Chicken Fajitas

Chicken Fajitas with Spanish Rice, Refried beans, corn tortillas, sour cream, and cheddar cheese.

10.5 oz. (300g) chicken breast, long slices (or tenders cut in half lengthwise)
1 tsp olive oil
1 med. (180g) onion, halved and sliced (Image)
1 Tbsp garlic, minced (Image)
1 med. (115g) tomato, diced
1 cup (25g) cilantro, shredded
1 Tbsp cumin, ground
1 med. (200g) red bell pepper, sliced
1 med. (170g) orange bell pepper, sliced

Heat olive oil over med-high heat. Add chicken breast slices, garlic, and onion slices.
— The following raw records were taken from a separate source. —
Gut microbiome atlas model msp_0397: Valine, leucine and isoleucine degradation
Organism: unclassified Lachnospiraceae (metagenomic species pangenome msp_0397)
4 reactions.
The model file names no subsystems; reactions are grouped by the subsystem or pathway that their identifiers have in BiGG, VMH, KEGG or MetaCyc.

1. L-Leucine:2-oxoglutarate aminotransferase, EC 2.6.1.42, 2.6.1.6, 2.6.1.67
   2-Oxoglutarate + L-Leucine ⇌ L-Glutamate + 4MOP  (cytosol)

2. L-Valine:2-oxoglutarate aminotransferase, EC 2.6.1.42, 2.6.1.6
   2-Oxoglutarate + L-Valine ⇌ L-Glutamate + 3-Methyl-2-oxobutanoate  (cytosol)

3. L-Isoleucine:2-oxoglutarate aminotransferase, EC 2.6.1.42
   2-Oxoglutarate + L-Isoleucine ⇌ L-Glutamate + 3MOP  (cytosol)

4. Propanoyl-CoA:carbon-dioxide ligase (ADP-forming), EC 6.4.1.3
   ATP + Propionyl-CoA + H2CO3 → ADP + Phosphate + H+ + D-methylmalonyl-CoA  (cytosol)
Organism: Sorghum bicolor
Source: SorghumBicolorCyc table of 20230103 (computationally predicted pathway/genome database)

Reaction steps:
1. ATP + 5-phospho-α-D-ribose 1-diphosphate <=> 1-(5-phospho-β-D-ribosyl)-ATP + diphosphate (EC 2.4.2.17)
   enzyme: ATP phosphoribosyltransferase, encoded by Sobic.002G244500
2. 1-(5-phospho-β-D-ribosyl)-ATP + H2O => 1-(5-phospho-β-D-ribosyl)-AMP + diphosphate + H+ (EC 3.6.1.31)
   enzyme: phosphoribosyl-ATP pyrophosphatase, encoded by Sobic.003G130600, Sobic.008G162100
3. 1-(5-phospho-β-D-ribosyl)-AMP + H2O => 1-(5-phospho-β-D-ribosyl)-5-[(5-phosphoribosylamino)methylideneamino]imidazole-4-carboxamide (EC 3.5.4.19)
   enzyme: phosphoribosyl-AMP cyclohydrolase, encoded by Sobic.003G130600, Sobic.008G162100
4. 1-(5-phospho-β-D-ribosyl)-5-[(5-phosphoribosylamino)methylideneamino]imidazole-4-carboxamide => phosphoribulosylformimino-AICAR-phosphate (EC 5.3.1.16)
   enzyme: 1-(5-phosphoribosyl)-5-[(5-phosphoribosylamino)methylideneamino]imidazole-4-carboxamide isomerase, encoded by Sobic.003G045450, Sobic.009G130500, Sobic.001G334100
5. phosphoribulosylformimino-AICAR-phosphate + L-glutamine => H+ + L-glutamate + D-erythro-1-(imidazol-4-yl)-glycerol 3-phosphate + 5-amino-1-(5-phospho-D-ribosyl)imidazole-4-carboxamide (EC 4.3.2.10)
   enzyme: imidazole glycerol phosphate synthase, encoded by Sobic.001G432300
6. D-erythro-1-(imidazol-4-yl)-glycerol 3-phosphate => 3-(imidazol-4-yl)-2-oxopropyl phosphate + H2O (EC 4.2.1.19)
   enzyme: imidazoleglycerol-phosphate dehydratase, encoded by Sobic.006G217000
7. 3-(imidazol-4-yl)-2-oxopropyl phosphate + L-glutamate <=> L-histidinol phosphate + 2-oxoglutarate (EC 2.6.1.9)
   enzyme: histidinol-phosphate aminotransferase, encoded by Sobic.004G264900
8. L-histidinol phosphate + H2O => histidinol + phosphate (EC 3.1.3.15; location: periplasm (sensu Gram-negative Bacteria), cytosol)
   enzyme: histidinol-phosphatase, encoded by Sobic.003G119900
9. histidinol + NAD+ <=> H+ + histidinal + NADH (EC 1.1.1.23)
   enzyme: histidinol dehydrogenase, encoded by Sobic.001G067300
10. histidinal + NAD+ + H2O => 2 H+ + L-histidine + NADH (EC 1.1.1.23)
   enzyme: histidinal dehydrogenase, encoded by Sobic.001G067300

Genes (11): Sobic.002G244500, Sobic.003G130600, Sobic.008G162100, Sobic.003G045450, Sobic.009G130500, Sobic.001G334100, Sobic.001G432300, Sobic.006G217000, Sobic.004G264900, Sobic.003G119900, Sobic.001G067300

The pathway described above is: L-histidine biosynthesis

Identifier: HISTSYN-PWY
Pathway class: L-histidine Biosynthesis
Linked pathways: 5-amino-1-(5-phospho-D-ribosyl)imidazole-4-carboxamide -> Inosine-5'-phosphate Biosynthesis; 5-phospho-α-D-ribose 1-diphosphate -> PRPP biosynthesis
Evidence in the reference record: experimental

Summary (from the reference record of this pathway):
The pathway in plants is essentially the same as that operating in microorganisms. However, there are a few noteworthy differences between the plant enzymes and the microbial enzymes: 1) the second and third steps are catalyzed by a single bifunctional enzyme in plants. 2) the fifth step, conversion of phosphoribulosylformimino-AICAR-phosphate (BBM III) to D-erythro-1-(imidazol-4-yl)-glycerol 3-phosphate (IGP) and 5-amino-1-(5-phospho-D-ribosyl)imidazole-4-carboxamide (AICAR), requires two catalytic functions, including the transfer of an amide from L-glutamine, and a cyclization reaction. In prokaryotes, these two catalytic activities are encoded by two genes whose proteins form a complex. In yeast and plants, this conversion is catalyzed by a bifunctional enzyme. 3) like the yeast enzyme but unlike the E. coli enzyme, the plant imidazoleglycerol-phosphate dehydratase is a monofunctional enzyme lacking the histidinol phosphatase activity. In all organisms operating the pathway, the enzyme catalyzing the first step is feedback-inhibited by L-histidine. In plants, the entire pathway is located inside the chloroplast. Plant histidine biosynthesis has been recently reviewed in [PMID 16547652]. The overall level of histidine present in Arabidopsis plants seems to be controlled by the activity of the first enzyme in the pathway because overexpression of either AT1G58080 or AT1G09795 increases the total free histidine content measured in the rosette leaves of Arabidopsis plants. Meanwhile, overexpression of seven downstream genes in the pathway fails to increase the histidine levels [PMID 19486323].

Saute until chicken is cooked (white and opaque all the way through). Reduce heat to medium-low. Add tomato, cumin and cilantro. Cover and simmer for 5 minutes. Add bell pepper slices and continue to cook, stirring occasionally until peppers are at the desired doneness (I like them with a little crisp left).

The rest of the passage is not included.